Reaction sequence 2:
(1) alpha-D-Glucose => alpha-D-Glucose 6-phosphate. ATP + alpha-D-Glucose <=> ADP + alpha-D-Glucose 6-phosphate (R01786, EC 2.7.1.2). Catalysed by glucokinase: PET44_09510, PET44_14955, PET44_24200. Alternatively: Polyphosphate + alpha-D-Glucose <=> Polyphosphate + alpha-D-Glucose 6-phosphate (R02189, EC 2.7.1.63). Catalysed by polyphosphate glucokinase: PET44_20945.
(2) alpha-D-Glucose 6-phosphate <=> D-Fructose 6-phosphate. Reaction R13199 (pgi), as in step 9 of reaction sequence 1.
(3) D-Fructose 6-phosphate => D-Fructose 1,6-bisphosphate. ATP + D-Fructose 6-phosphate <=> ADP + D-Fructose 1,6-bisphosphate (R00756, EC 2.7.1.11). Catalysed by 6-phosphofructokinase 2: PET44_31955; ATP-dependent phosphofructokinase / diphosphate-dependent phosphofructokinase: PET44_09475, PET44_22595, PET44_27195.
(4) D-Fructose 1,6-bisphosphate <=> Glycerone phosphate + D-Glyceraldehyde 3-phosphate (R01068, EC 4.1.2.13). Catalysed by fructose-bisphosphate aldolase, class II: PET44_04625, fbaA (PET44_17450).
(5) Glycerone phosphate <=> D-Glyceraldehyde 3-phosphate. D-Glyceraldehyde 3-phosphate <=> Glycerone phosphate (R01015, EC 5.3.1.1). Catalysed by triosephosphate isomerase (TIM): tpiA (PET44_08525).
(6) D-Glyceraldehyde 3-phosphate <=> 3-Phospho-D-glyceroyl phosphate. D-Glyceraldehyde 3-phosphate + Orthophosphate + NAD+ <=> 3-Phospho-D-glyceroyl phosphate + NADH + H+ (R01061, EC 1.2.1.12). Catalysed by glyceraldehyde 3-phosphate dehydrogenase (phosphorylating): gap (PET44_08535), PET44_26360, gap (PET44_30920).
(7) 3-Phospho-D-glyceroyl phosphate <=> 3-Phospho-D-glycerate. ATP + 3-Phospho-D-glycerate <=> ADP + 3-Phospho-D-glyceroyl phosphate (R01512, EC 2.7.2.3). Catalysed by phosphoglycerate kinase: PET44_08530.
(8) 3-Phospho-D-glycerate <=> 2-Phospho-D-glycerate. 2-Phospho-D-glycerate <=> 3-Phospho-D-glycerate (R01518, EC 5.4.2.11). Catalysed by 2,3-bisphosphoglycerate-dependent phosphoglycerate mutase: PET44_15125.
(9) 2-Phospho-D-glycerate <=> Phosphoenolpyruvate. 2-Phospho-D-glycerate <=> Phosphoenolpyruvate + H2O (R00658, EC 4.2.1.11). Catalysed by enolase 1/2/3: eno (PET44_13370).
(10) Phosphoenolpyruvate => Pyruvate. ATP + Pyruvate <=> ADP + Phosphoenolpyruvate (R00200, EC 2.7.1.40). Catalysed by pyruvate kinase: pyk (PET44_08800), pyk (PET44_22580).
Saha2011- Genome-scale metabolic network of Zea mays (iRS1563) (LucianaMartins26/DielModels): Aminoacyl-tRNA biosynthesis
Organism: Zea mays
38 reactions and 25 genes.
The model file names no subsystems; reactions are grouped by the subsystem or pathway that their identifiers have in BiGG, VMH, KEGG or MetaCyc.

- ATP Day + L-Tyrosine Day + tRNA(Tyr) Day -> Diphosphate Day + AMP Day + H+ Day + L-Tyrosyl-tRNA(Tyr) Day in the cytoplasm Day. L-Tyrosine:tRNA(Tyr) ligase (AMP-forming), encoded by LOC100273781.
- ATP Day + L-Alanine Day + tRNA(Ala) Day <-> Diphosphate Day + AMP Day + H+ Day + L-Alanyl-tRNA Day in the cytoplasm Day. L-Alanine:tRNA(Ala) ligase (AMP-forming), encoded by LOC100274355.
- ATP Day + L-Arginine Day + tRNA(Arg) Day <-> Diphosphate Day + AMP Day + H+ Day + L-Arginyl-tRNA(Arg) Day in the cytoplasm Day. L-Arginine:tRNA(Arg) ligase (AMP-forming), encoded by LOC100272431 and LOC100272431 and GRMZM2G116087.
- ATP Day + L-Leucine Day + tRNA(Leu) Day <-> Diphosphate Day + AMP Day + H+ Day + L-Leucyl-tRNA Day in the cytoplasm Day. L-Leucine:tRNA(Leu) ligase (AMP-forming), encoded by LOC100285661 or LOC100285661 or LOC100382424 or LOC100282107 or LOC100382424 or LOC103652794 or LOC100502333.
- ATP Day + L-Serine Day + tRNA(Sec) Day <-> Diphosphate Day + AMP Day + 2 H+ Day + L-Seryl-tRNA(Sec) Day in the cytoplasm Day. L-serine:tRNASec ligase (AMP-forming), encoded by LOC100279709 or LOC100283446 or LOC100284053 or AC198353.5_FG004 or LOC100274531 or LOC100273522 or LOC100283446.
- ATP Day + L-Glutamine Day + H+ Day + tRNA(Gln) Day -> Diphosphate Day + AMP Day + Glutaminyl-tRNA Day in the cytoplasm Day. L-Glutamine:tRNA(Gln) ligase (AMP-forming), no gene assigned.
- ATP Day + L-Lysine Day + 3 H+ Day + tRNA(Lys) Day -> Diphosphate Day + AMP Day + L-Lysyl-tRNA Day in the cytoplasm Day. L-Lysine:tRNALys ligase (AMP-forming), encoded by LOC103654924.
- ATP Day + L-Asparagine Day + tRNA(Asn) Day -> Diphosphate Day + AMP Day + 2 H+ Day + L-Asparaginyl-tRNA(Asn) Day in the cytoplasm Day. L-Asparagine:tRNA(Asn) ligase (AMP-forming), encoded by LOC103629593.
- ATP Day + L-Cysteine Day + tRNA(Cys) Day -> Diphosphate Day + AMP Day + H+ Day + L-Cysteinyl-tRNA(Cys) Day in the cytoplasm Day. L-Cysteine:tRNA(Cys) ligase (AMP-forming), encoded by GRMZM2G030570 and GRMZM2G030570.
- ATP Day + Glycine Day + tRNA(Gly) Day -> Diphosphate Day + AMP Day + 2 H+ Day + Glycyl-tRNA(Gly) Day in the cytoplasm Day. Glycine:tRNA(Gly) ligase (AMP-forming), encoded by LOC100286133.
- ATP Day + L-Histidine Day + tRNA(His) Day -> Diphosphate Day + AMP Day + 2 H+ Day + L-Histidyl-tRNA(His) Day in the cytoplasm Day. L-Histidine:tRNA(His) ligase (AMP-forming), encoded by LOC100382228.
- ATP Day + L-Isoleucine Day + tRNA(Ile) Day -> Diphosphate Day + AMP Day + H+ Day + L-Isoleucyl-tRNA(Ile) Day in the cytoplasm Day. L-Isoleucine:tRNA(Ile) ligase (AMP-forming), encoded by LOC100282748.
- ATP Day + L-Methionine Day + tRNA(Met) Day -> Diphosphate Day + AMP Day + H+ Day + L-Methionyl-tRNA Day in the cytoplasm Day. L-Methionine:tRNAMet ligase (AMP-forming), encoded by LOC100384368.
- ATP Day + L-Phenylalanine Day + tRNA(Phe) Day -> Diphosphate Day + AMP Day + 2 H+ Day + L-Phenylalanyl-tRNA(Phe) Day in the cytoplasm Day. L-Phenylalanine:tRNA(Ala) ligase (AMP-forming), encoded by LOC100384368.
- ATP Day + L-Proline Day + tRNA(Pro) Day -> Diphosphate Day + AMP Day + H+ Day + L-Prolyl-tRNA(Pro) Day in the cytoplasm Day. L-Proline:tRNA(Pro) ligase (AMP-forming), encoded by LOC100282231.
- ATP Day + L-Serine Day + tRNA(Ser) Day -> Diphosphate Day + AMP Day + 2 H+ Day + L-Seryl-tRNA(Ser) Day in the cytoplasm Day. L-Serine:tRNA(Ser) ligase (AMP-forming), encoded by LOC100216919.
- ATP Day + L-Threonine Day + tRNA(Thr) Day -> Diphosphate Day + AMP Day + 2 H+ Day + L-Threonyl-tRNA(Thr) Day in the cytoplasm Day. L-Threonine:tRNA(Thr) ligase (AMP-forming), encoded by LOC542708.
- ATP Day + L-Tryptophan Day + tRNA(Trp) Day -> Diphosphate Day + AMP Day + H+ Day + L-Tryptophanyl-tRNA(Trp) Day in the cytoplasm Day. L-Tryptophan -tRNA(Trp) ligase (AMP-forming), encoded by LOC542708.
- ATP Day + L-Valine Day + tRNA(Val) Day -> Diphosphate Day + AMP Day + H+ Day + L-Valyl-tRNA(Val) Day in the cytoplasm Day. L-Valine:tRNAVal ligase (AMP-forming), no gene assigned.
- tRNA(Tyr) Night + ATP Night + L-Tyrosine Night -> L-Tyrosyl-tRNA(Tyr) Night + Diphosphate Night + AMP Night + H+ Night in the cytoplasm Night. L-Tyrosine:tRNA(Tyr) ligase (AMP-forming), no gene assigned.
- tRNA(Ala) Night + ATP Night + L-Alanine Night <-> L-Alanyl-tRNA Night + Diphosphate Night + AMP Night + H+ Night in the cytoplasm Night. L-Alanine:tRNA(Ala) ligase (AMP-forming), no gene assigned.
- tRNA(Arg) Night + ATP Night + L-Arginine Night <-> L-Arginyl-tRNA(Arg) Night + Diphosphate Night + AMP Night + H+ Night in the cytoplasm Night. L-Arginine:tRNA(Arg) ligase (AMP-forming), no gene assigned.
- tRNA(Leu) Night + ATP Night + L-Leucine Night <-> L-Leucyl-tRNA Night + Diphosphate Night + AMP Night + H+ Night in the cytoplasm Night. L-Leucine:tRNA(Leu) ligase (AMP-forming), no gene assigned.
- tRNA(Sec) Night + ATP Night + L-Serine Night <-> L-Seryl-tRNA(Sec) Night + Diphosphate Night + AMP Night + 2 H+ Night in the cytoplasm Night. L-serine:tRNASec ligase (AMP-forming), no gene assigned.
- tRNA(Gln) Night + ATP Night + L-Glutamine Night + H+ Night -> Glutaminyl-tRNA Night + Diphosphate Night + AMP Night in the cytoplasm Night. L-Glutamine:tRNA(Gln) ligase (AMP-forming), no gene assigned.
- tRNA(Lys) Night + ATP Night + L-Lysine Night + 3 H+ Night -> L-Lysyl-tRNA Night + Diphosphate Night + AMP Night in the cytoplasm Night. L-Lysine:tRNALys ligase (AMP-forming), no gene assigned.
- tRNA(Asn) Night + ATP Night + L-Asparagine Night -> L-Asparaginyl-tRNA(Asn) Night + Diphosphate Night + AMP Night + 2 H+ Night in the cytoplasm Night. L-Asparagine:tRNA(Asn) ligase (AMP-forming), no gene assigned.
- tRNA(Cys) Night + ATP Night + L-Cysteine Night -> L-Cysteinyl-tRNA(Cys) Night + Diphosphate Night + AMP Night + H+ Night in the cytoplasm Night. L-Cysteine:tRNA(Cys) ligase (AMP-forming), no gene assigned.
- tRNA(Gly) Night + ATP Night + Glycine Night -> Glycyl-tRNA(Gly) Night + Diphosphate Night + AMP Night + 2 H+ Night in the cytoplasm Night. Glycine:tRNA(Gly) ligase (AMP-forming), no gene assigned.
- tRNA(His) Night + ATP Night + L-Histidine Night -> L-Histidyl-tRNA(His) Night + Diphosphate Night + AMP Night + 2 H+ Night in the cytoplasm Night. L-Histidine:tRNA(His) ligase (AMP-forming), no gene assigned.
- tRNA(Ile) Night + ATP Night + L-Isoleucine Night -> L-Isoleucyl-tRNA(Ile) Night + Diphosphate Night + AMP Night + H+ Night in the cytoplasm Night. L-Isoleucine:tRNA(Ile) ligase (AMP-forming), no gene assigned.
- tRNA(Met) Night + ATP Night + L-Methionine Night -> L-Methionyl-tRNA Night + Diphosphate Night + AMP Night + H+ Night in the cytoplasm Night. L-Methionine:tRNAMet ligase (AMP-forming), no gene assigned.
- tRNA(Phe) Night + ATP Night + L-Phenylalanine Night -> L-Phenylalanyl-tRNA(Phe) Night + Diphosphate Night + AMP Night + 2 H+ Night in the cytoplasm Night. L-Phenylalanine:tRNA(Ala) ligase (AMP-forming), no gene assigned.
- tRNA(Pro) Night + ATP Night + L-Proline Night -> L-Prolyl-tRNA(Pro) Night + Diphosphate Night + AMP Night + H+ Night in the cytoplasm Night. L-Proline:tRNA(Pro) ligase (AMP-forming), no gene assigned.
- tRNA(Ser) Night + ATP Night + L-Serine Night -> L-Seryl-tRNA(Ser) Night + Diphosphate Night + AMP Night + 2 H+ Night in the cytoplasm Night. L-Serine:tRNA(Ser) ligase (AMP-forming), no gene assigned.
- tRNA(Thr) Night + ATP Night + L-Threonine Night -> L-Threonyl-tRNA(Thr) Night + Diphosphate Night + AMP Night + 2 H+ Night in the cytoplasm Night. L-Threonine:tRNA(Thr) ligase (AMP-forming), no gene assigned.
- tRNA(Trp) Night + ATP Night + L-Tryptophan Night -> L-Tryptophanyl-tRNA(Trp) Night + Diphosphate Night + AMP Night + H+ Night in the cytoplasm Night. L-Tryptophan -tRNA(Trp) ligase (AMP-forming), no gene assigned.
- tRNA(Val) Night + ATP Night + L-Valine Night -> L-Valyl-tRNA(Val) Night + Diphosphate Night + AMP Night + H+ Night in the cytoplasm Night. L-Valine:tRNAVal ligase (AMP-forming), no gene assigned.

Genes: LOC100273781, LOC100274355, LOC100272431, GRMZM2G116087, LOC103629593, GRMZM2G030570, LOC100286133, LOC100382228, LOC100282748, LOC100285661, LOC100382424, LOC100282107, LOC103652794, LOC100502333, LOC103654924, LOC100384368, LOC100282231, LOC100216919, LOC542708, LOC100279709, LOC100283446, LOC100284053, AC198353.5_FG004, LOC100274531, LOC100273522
++++++++++++++++++++
* [Exercise goal]: Extract every line above that contains the word "sequence".

* [Written response]:
Reaction sequence 2:
(2) alpha-D-Glucose 6-phosphate <=> D-Fructose 6-phosphate. Reaction R13199 (pgi), as in step 9 of reaction sequence 1.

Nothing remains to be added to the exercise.